On May 4, 2020, defendant filed a motion for summary disposition of plaintiff’s no-fault case in the district court under MCR 2.116(C)(10), arguing that judicial estoppel barred plaintiff’s claims because he failed to disclose the claims in the bankruptcy proceeding. Defendant asserted that the Bankruptcy Code requires a debtor to disclose all causes of action, including possible or potential causes of action, as an asset under 11 USC 521(a)(1)(B)(i) and plaintiff failed to do so. The fact that plaintiff disclosed the case to the bankruptcy court after defendant filed a motion for summary disposition did not cure the defect. Accordingly, defendant argued, plaintiff’s no-fault cause of action was barred by the doctrine of judicial estoppel.

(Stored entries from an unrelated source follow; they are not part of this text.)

Schematic representation depicting the mode of action of angiogenin in maintaining latency
Kaposi's Sarcoma-Associated Herpesvirus-Induced Angiogenin Plays Roles in Latency via the Phospholipase Cγ Pathway: Blocking Angiogenin Inhibits Latent Gene Expression and Induces the Lytic Cycle  . Sathish Sadagopan, et al. J Virol. 2011 Mar;85(6):2666-2685. PMC3067939, FIG. 10

Schematic representation depicting the mode of action of angiogenin in maintaining latency. The results presented in the present studies demonstrate the following: KSHV-upregulated angiogenin is expressed both during de novo KSHV infection and in latently infected cells. Angiogenin induces PLC-γ phosphorylation, which in turn is required for nuclear translocation of angiogenin. PLC-γ phosphorylation also results in AKT phosphorylation, which is required for cell survival, and ERK phosphorylation, which is necessary for latent gene expression and for the establishment of latency. Neomycin treatment blocked nuclear translocation of angiogenin and inhibited PLC-γ and AKT phosphorylation, leading to cell death, reduction in latent gene expression, and an increase in lytic gene expression. U73122, a conventional PLC-γ inhibitor, reduced cell survival, blocked latent gene expression, and induced lytic gene expression. Angiogenin silencing also reduced cell survival, blocked latent gene expression, and increased lytic gene expression. Collectively, these studies show that KSHV-induced angiogenin plays roles in the maintenance of latency via the PLC-γ pathway.

Candidate Homo sapiens genes, from OCR of the figure and alias matching: PLCB4, PLCB2, PLCG2, PLCB1, PLCB3, PLCD4, PLCE1, PLCD3, PLCZ1, PLCD1, PLCG1, AKT1, AKT2, AKT3, MAPK3, MAPK1
Possible Homo sapiens genes, matched automatically to the figure's text: VCAM1, ICAM1, CCL2, CCR7

Caption: Potential pathways by which CKD modulates the accumulation of arterial macrophages. CKD potentiates macrophage infiltration into the vessel wall by increasing the expression of vascular adhesion molecules (VCAM1, ICAM1 and selectins) and chemoattractants (CCL2 and MCSF). CKD modifies extracellular matrix components of the vasculature (for example, the oxidation or glycation of glycoproteins, collagen, and elastin), thereby increasing lipoprotein retention and the migratory capacity of macrophages. CKD impairment of macrophage egress from the vessel wall might involve disruption of the CCR7 pathway. Abbreviations: CCL2, CC-chemokine ligand 2; CCR7, CC-chemokine receptor 7; CKD, chronic kidney disease; ICAM1, intercellular adhesion molecule 1; MCSF, macrophage colony-stimulating factor; VCAM1, vascular cell adhesion molecule 1.
Paper: Atherosclerosis in chronic kidney disease: the role of macrophages. Valentina Kon, et al. Nat Rev Nephrol. ;7(1):10.1038/nrneph.2010.157. PMC3810304, F1
Pathway figure: Potential pathways by which CKD modulates the accumulation of arterial macrophages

After hearing oral arguments on defendant’s motion for summary disposition, the district court agreed with defendant that plaintiff’s action was barred by judicial estoppel and granted the motion. On August 11, 2020, the district court entered the order and dismissed plaintiff’s case.
Plaintiff appealed the dismissal to the circuit court, and the decision was affirmed by order entered June 25, 2021. The circuit court noted that plaintiff filed an amendment to his bankruptcy petition but did not disclose his claims against defendant; the bankruptcy court adopted that representation, at least initially; and plaintiff only notified the bankruptcy court of his claims against defendant after defendant filed its motion for summary disposition based on judicial estoppel, i.e., plaintiff’s omission was not the result of mistake or inadvertence. See Spohn v Van Dyke Pub Schs, 296 Mich App 470, 480-481; 822 NW2d 239 (2012). The court concluded that all of the requirements for judicial estoppel had been sufficiently demonstrated and affirmed the district court’s dismissal decision.
On November 10, 2020, the bankruptcy court discharged plaintiff from bankruptcy.
On January 21, 2022, plaintiff filed in the district court another action against defendant (the 2022 action) seeking PIP benefits for medical expenses incurred after the previous dismissal. On June 14, 2022, defendant filed a motion for summary disposition under MCR 2.116(C)(7), arguing that two courts had previously concluded that the doctrine of judicial estoppel barred plaintiff from claiming he was entitled to PIP benefits after he concealed such potential claims from the bankruptcy court. Plaintiff opposed the motion, arguing that he did not incur the claim
-2- at issue in this 2022 action until after the district court granted defendant’s motion for summary disposition in the 2018 action—and after he was discharged from bankruptcy. Thus, he argued that the doctrines of judicial estoppel, res judicata, and the law of the case were inapplicable.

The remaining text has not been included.